Kareleri çizme aşaması beni orta okul coğrafya derslerine götürdü, hikmetine hâlâ erişemediğim bir sebepten harita çizdirirlerdi hani ödev mahiyetine. İleride böyle şeylerle uğraşırken faydası olsun diye düşünülmemiştir elbet ama tecrübe boşa gitmiyor demek hayatta.
Motif ve desen bulmak için Pinterest'in üstüne yok: örneğin Portekiz çinileri o koyu lacivert renkleriyle beni pek cezbetti, İspanyol desenlerininse renkleri capcanlı. Veya benim gibi klasikleri seviyorsanız, tarihi bir yapının görsellerini aratıp klasik motifleri bulabilirsiniz. (Benim gözüm İznik çinilerinde ama henüz cesaretimi toplayamıyorum!)
Son bir not: aman bununla nasıl uğraşılır? sorusu hâlâ zihninizin üst kısımlarından uçuşuyorsa hafiften, bu işin büyük ölçüde tekrardan ibaret olduğunu hatırlatmak isterim. İlk karoyu bitirin, ikincisi daha rahat, üçüncüsü ve gerisi çok daha rahat gelecek. Genel simetriyi bir kez kavradıktan sonra gerisi kolay.
Ben motife tam girmeden önce karelerimin çizgilerinin hafifçe içinden mürekkeple çizerek tek tek karoları belirttim. Bu önemli çünkü aradaki boşlukları göstermezseniz herhangi bir yüzey (mesela kumaş) gibi görünecektir. Bunları cetvel kullanmadan çizmek daha iyi, aksi takdirde gerçekçi olmaktan ziyade Photoshop'tan çıkmış gibi görünüyor - ki o kadar uğraşacak olduktan sonra bunu kimse istemez.
Tüm motifi bitirdikten sonra ince ince, dikkatle mürekkeple üstünden gidiyoruz, ve mürekkebin kuru olduğundan emin olduktan sonra alttaki kurşunkalem izlerini siliyoruz.

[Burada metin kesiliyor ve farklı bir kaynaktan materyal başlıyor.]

Organism: Oryza meridionalis
Source: PlantRegMap
Method: promoter scan with the factor's binding motif, no further support

Genes with the motif in their promoter (238):
OMERI02G10600, OMERI12G07840, OMERI01G24720, NCRNA_7005, OMERI01G01300, OMERI06G07040, NCRNA_822, OMERI06G04620, OMERI01G02870, OMERI04G06810, NCRNA_403, OMERI11G05700, OMERI07G14280, OMERI04G09960, NCRNA_1029, OMERI07G00520, OMERI12G03160, OMERI12G10620, OMERI05G16170, OMERI01G37650, OMERI05G19020, OMERI03G04660, OMERI05G07300, OMERI09G10760, OMERI01G07030,
OMERI11G19490, OMERI04G10110, OMERI01G08700, OMERI03G01940, OMERI06G13630, OMERI08G15140, OMERI09G13670, OMERI01G28770, OMERI01G03180, OMERI02G30570, OMERI08G18470, OMERI04G09770, TRNA_173, OMERI02G16460, OMERI09G05600, OMERI03G31950, OMERI11G04280, OMERI03G08850, NCRNA_939, OMERI02G30110, OMERI06G10050, NCRNA_615, OMERI04G04680, OMERI03G08250, OMERI02G29010,
OMERI03G01390, OMERI07G15990, OMERI06G14640, OMERI02G04390, OMERI11G02370, OMERI11G09700, OMERI06G06070, OMERI04G11040, OMERI09G04350, OMERI07G13550, NCRNA_149, OMERI12G11680, OMERI05G06110, OMERI03G27630, OMERI10G08020, OMERI02G10090, NCRNA_1294, OMERI01G23230, OMERI02G11330, OMERI04G24000, OMERI10G05440, OMERI03G36000, OMERI02G30320, OMERI07G23250, OMERI11G19180,
OMERI07G23800, OMERI05G11370, OMERI10G02620, OMERI07G22310, OMERI03G07480, OMERI06G20540, OMERI02G04320, NCRNA_464, NCRNA_844, OMERI01G22610, OMERI06G22980, OMERI03G28690, OMERI08G13280, OMERI01G04430, OMERI01G32650, TRNA_528, OMERI03G37740, OMERI05G14570, OMERI11G15040, OMERI04G04670, NCRNA_47, OMERI06G18390, OMERI07G12950, OMERI07G06730, OMERI02G23860,
OMERI02G09650, OMERI06G06060, OMERI04G16820, OMERI04G18650, OMERI03G04060, OMERI10G07980, OMERI07G13400, OMERI07G18860, OMERI09G13910, OMERI01G00780, OMERI09G11250, OMERI12G04080, NCRNA_18, OMERI04G01760, OMERI06G11750, OMERI06G22940, OMERI01G08220, OMERI02G01150, OMERI03G15300, OMERI02G21780, OMERI02G02610, OMERI03G15200, NCRNA_193, NCRNA_1030, OMERI03G35800,
OMERI10G06050, OMERI01G12840, OMERI10G08510, OMERI12G10200, OMERI09G09070, OMERI06G02010, OMERI06G17060, OMERI04G03100, OMERI05G05990, OMERI06G19780, OMERI02G00350, OMERI04G05130, OMERI02G03440, OMERI03G22000, OMERI02G28750, OMERI03G32670, OMERI06G17900, OMERI01G20980, OMERI01G22780, OMERI03G25790, OMERI10G04840, OMERI04G11980, OMERI05G04570, OMERI02G13200, OMERI06G27040,
OMERI02G27620, OMERI08G06840, OMERI08G10520, OMERI01G08990, OMERI07G22210, OMERI08G15150, OMERI02G06450, OMERI11G10680, OMERI10G06540, OMERI06G26060, OMERI12G12700, NCRNA_6723, OMERI04G14740, NCRNA_867, OMERI02G16550, NCRNA_192, OMERI10G05240, OMERI06G11270, OMERI07G03510, OMERI03G25150, OMERI04G22180, OMERI09G05150, NCRNA_823, OMERI04G10210, OMERI11G07220,
OMERI06G16480, NCRNA_1235, OMERI11G15230, OMERI12G07350, OMERI05G17400, OMERI06G23900, OMERI09G01670, OMERI03G07120, TRNA_39, OMERI04G07450, OMERI01G24730, OMERI12G03410, OMERI02G05690, OMERI06G09520, OMERI02G08650, OMERI08G07270, OMERI03G22200, OMERI06G11040, NCRNA_830, NCRNA_1018, OMERI04G04890, OMERI03G02150, OMERI02G14200, OMERI05G18260, OMERI07G03220,
OMERI11G07740, OMERI03G18230, OMERI09G12930, OMERI01G07730, OMERI07G23790, OMERI05G02620, OMERI01G11300, OMERI02G34610, OMERI02G30300, OMERI01G17300, OMERI06G16510, NCRNA_1156, OMERI03G20300, OMERI02G06850, OMERI12G07030, OMERI05G03140, OMERI02G08000, OMERI02G35220, OMERI11G19040, OMERI10G06520, OMERI09G04700, OMERI01G02720, OMERI11G03710, OMERI02G33300, OMERI03G06340,
NCRNA_278, OMERI12G04830, OMERI03G12890, OMERI02G07660, OMERI07G00650, OMERI10G11260, OMERI01G14700, OMERI11G16560, OMERI04G02910, OMERI02G14070, OMERI08G18880, OMERI09G03680, OMERI01G02110

Regulon: OMERI08G18590 targets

Fırçayı kağıda dokundurmadan önce suluboyayla ilgili çok önemli birkaç şey var.
İlk önce mutlaka başka bir kağıtta -tercihen aynı dokuda- kullanacağınız renklere karar verin. İnce ve bir oturuşta bitmeyecek bir iş olduğundan, çok ara tonlara girmeyin derim çünkü ilk karışım bitince aynısını tekrar tutturamazsanız canınız sıkılır.

İkinci çok önemli nokta, fırçaya aldığınız boyanın sululuk oranı. Desenlerde ince çalışacağınız ve renginizin yoğun olmasını istediğinizden boya kesinlikle sulu olmamalı - yanınızda bir bez veya kağıt havlu parçası olsun, fırçayı suda temizledikten sonra mutlaka fazlasını emdirin. Ben fırçaya her yeni boya aldığımda müsvedde kağıda ufacık sürüp rengi ve yoğunluğunu kontrol ediyorum.
Gerisi sabır ve dikkatten ibaret. Arada durup söyle bir geri çekilip ortaya ne çıktığına bakmak pek keyifli oluyor.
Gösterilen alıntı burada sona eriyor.